§ Problem statement
Each line below from the one containing "- [bisphenol A co-treated" through the one containing "- Silybin inhibits" is to be given again exactly, and no line outside that span.

Dataset excerpts

=====

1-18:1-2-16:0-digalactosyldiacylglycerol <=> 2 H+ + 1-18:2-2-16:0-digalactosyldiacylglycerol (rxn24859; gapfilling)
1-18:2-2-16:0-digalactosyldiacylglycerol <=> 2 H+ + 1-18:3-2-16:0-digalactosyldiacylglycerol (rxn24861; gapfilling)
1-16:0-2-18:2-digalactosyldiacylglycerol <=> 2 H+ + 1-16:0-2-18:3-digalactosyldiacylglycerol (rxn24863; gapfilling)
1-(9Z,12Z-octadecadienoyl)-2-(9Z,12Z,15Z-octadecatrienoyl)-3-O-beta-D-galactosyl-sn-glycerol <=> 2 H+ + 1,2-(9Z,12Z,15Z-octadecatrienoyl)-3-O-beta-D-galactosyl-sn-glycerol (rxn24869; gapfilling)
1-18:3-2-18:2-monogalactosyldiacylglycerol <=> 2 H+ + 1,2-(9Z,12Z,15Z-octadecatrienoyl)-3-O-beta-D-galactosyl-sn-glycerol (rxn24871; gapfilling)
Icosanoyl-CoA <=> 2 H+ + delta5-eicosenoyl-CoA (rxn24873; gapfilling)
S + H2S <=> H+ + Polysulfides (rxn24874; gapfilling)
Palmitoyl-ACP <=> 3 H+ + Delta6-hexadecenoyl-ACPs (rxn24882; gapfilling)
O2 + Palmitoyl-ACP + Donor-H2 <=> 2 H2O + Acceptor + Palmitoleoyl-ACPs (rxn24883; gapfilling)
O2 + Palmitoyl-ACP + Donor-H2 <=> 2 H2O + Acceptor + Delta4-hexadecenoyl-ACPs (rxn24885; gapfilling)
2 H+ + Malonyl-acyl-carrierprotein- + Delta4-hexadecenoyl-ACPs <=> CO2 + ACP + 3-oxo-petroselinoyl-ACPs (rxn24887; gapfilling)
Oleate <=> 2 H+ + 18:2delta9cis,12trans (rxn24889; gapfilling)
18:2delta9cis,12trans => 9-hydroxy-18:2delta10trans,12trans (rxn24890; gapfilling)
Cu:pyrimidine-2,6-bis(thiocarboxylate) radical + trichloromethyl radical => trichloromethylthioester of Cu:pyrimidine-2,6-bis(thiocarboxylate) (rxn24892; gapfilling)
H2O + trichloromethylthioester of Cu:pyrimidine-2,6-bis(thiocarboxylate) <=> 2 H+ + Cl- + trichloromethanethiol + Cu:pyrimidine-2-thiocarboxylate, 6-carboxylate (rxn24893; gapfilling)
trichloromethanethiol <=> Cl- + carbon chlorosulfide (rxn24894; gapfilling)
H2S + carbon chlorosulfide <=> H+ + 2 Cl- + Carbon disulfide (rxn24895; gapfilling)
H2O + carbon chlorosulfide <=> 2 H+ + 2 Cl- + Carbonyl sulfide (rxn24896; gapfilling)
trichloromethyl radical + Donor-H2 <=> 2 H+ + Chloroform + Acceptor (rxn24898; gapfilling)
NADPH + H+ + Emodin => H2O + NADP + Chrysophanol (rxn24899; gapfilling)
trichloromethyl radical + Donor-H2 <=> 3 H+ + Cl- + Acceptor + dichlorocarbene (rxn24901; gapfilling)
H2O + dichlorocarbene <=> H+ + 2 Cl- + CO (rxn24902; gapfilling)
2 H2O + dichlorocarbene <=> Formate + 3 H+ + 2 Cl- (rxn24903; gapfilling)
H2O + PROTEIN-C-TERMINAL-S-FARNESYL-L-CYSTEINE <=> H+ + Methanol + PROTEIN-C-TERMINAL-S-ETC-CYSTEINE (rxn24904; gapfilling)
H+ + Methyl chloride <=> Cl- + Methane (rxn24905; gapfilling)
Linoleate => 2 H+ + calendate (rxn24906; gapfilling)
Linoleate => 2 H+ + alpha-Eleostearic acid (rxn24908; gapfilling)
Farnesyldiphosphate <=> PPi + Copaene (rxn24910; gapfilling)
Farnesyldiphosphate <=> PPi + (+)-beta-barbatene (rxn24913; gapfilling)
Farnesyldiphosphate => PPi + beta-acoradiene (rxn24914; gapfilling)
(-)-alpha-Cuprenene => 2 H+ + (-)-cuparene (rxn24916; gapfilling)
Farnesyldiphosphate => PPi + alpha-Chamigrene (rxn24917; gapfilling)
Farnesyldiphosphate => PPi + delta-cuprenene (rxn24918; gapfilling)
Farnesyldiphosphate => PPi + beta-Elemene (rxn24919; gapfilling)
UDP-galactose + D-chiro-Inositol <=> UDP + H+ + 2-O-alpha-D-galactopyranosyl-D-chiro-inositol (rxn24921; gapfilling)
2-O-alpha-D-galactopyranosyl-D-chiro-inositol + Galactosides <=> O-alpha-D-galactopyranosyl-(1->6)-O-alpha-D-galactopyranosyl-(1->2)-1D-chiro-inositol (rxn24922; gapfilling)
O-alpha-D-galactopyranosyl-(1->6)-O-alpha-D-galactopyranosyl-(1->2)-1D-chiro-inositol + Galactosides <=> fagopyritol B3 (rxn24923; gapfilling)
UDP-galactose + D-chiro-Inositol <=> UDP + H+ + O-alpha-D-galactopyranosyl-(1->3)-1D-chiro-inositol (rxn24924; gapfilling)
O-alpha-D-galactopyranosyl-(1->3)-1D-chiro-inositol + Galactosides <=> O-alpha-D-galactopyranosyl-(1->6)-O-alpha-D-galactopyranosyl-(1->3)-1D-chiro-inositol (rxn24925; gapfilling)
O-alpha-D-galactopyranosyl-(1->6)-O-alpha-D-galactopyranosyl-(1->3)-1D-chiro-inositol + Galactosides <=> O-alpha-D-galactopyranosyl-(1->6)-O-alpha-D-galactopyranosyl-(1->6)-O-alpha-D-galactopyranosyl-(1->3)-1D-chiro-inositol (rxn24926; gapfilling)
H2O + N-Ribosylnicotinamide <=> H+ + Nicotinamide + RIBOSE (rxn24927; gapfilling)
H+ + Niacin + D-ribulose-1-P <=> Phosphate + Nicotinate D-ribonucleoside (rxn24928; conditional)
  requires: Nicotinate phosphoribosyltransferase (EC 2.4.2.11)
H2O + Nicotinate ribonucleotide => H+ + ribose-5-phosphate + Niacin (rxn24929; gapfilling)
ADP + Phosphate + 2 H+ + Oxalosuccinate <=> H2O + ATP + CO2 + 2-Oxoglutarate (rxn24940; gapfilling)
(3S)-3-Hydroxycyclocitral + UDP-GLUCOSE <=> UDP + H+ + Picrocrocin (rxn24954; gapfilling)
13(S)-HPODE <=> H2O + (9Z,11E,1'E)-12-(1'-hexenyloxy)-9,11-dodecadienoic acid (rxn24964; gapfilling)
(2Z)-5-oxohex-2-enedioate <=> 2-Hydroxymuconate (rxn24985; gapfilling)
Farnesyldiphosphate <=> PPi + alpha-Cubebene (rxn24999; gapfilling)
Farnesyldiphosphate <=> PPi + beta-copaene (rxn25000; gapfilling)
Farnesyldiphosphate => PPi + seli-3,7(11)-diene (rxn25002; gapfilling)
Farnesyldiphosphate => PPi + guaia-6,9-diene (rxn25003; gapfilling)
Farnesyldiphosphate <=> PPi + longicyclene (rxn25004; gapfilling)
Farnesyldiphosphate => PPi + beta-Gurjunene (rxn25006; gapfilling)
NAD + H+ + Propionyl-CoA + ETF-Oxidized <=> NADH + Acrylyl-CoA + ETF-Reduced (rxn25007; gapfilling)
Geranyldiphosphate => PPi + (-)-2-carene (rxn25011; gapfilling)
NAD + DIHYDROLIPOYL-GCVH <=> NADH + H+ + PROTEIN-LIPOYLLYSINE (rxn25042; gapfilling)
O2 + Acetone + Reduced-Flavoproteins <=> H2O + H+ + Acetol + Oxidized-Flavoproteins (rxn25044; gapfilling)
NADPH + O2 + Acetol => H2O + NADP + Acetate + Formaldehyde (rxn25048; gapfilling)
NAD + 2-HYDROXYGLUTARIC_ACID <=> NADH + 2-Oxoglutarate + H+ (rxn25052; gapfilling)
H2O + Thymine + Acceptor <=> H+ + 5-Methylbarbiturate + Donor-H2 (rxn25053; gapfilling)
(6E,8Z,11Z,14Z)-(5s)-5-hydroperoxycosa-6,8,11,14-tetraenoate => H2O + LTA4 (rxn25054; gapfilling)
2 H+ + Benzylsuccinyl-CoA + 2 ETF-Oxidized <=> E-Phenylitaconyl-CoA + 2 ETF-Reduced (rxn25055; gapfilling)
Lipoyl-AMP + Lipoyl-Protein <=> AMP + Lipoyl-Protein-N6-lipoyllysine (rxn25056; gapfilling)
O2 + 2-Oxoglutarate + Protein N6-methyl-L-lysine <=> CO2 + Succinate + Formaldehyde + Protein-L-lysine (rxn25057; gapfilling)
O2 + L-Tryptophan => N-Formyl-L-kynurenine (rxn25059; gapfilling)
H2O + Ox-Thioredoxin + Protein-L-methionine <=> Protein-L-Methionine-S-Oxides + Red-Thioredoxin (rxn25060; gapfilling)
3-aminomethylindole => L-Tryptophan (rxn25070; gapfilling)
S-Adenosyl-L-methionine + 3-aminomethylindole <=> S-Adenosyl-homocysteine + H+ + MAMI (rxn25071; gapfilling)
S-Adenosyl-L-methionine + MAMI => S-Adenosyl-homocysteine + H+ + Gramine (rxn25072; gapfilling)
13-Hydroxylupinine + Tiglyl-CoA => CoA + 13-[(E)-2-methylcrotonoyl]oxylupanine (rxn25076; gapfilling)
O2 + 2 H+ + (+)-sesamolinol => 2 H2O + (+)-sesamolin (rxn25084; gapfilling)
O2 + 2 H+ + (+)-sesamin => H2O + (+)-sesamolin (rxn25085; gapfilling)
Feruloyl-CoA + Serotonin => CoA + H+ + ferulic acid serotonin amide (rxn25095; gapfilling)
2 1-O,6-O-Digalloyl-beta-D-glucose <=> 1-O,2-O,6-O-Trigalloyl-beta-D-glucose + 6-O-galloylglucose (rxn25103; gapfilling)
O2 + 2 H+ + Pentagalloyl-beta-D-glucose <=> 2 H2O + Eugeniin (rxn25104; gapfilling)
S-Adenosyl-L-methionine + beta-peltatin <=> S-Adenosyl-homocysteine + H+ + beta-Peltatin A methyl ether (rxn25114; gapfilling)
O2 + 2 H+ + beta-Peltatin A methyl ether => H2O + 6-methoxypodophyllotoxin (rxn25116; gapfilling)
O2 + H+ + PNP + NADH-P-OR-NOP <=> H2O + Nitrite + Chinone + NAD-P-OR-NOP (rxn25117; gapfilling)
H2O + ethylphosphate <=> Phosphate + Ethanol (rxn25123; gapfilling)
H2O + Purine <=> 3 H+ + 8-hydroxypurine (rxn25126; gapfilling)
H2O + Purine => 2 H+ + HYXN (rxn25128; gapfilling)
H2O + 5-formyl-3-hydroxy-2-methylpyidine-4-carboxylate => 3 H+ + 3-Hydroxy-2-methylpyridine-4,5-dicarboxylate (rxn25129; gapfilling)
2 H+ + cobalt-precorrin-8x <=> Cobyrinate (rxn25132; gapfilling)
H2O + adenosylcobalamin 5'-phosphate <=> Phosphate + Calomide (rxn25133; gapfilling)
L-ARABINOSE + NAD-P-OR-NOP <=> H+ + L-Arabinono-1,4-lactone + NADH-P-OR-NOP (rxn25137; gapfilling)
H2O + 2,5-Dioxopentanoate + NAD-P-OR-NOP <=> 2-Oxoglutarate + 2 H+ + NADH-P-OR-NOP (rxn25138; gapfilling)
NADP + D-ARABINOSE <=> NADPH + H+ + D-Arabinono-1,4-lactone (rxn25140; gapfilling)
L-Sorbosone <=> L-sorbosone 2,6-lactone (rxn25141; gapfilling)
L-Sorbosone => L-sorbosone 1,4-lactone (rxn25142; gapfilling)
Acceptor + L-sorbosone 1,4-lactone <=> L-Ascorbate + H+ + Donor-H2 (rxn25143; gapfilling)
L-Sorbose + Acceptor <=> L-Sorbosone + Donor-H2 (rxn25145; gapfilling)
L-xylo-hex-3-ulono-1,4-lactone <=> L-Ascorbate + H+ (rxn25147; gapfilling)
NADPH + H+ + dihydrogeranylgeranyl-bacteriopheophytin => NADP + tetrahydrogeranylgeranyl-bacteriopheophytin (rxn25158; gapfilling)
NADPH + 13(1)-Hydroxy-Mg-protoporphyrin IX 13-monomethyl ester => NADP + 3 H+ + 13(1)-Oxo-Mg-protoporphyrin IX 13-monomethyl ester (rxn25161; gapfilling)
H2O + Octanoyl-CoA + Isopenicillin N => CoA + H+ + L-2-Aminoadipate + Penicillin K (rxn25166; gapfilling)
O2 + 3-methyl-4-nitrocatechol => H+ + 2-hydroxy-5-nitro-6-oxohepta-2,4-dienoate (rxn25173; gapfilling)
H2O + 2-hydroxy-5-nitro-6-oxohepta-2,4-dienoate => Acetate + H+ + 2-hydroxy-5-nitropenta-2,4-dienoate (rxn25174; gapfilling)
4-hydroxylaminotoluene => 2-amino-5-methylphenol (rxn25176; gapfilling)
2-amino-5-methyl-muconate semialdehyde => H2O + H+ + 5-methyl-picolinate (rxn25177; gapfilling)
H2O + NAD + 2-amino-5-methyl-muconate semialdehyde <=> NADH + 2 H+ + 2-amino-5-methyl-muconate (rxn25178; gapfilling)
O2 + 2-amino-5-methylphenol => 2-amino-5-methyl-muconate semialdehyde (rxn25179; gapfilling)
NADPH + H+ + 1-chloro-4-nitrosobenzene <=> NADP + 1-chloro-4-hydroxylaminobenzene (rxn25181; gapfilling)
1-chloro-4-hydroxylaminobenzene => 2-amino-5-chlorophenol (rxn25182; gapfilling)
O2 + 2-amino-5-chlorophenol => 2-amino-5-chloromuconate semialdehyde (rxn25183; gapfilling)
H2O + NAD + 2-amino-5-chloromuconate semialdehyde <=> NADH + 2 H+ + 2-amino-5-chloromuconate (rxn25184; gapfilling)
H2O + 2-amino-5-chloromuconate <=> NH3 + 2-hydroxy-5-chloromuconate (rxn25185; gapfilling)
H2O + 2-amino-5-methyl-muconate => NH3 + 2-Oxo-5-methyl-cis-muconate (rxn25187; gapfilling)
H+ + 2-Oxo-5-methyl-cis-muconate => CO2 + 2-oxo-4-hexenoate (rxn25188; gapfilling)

=====

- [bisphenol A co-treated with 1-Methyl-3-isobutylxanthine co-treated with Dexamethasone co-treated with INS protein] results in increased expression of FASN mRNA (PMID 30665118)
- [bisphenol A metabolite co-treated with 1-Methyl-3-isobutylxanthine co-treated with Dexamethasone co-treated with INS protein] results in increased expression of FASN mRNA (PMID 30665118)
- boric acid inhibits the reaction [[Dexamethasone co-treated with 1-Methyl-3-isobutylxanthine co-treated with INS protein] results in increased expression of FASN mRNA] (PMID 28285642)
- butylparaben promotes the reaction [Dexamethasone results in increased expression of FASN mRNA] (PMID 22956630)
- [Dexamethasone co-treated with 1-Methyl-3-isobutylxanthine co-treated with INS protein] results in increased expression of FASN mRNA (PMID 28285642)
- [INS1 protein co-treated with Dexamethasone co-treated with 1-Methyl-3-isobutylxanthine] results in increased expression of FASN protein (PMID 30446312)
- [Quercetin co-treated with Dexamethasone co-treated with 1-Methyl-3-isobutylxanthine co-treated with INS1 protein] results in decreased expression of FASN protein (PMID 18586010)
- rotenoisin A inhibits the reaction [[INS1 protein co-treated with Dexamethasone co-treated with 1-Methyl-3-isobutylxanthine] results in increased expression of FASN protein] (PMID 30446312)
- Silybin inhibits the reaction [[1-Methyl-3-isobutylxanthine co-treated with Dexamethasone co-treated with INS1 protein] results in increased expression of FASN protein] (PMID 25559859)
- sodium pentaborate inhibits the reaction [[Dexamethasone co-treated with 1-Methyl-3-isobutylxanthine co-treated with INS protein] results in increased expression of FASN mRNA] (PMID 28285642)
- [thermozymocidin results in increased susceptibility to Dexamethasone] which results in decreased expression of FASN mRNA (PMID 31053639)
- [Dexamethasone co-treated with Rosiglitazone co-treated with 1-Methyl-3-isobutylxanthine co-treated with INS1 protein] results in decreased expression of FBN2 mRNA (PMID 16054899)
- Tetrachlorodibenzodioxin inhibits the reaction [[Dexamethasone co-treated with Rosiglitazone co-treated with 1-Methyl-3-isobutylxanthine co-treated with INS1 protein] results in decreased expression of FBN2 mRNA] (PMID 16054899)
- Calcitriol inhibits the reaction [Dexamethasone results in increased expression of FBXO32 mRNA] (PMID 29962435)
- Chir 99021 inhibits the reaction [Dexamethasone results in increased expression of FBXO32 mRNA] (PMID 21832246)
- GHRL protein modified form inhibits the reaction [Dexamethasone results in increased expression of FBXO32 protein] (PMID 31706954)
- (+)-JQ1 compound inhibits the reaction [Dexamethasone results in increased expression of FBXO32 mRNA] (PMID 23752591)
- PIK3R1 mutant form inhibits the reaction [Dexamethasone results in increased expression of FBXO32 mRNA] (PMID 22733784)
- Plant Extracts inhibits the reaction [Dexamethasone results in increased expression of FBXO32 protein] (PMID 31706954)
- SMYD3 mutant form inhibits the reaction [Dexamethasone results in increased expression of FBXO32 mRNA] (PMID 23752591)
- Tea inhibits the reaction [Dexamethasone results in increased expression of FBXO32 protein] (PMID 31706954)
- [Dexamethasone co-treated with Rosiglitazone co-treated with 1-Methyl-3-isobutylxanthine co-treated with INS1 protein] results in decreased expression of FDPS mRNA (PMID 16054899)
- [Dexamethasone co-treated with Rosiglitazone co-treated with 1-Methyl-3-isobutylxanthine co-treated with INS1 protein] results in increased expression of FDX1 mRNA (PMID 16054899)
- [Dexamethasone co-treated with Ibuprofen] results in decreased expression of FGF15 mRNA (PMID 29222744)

=====

§ Output below
- [bisphenol A co-treated with 1-Methyl-3-isobutylxanthine co-treated with Dexamethasone co-treated with INS protein] results in increased expression of FASN mRNA (PMID 30665118)
- [bisphenol A metabolite co-treated with 1-Methyl-3-isobutylxanthine co-treated with Dexamethasone co-treated with INS protein] results in increased expression of FASN mRNA (PMID 30665118)
- boric acid inhibits the reaction [[Dexamethasone co-treated with 1-Methyl-3-isobutylxanthine co-treated with INS protein] results in increased expression of FASN mRNA] (PMID 28285642)
- butylparaben promotes the reaction [Dexamethasone results in increased expression of FASN mRNA] (PMID 22956630)
- [Dexamethasone co-treated with 1-Methyl-3-isobutylxanthine co-treated with INS protein] results in increased expression of FASN mRNA (PMID 28285642)
- [INS1 protein co-treated with Dexamethasone co-treated with 1-Methyl-3-isobutylxanthine] results in increased expression of FASN protein (PMID 30446312)
- [Quercetin co-treated with Dexamethasone co-treated with 1-Methyl-3-isobutylxanthine co-treated with INS1 protein] results in decreased expression of FASN protein (PMID 18586010)
- rotenoisin A inhibits the reaction [[INS1 protein co-treated with Dexamethasone co-treated with 1-Methyl-3-isobutylxanthine] results in increased expression of FASN protein] (PMID 30446312)
- Silybin inhibits the reaction [[1-Methyl-3-isobutylxanthine co-treated with Dexamethasone co-treated with INS1 protein] results in increased expression of FASN protein] (PMID 25559859)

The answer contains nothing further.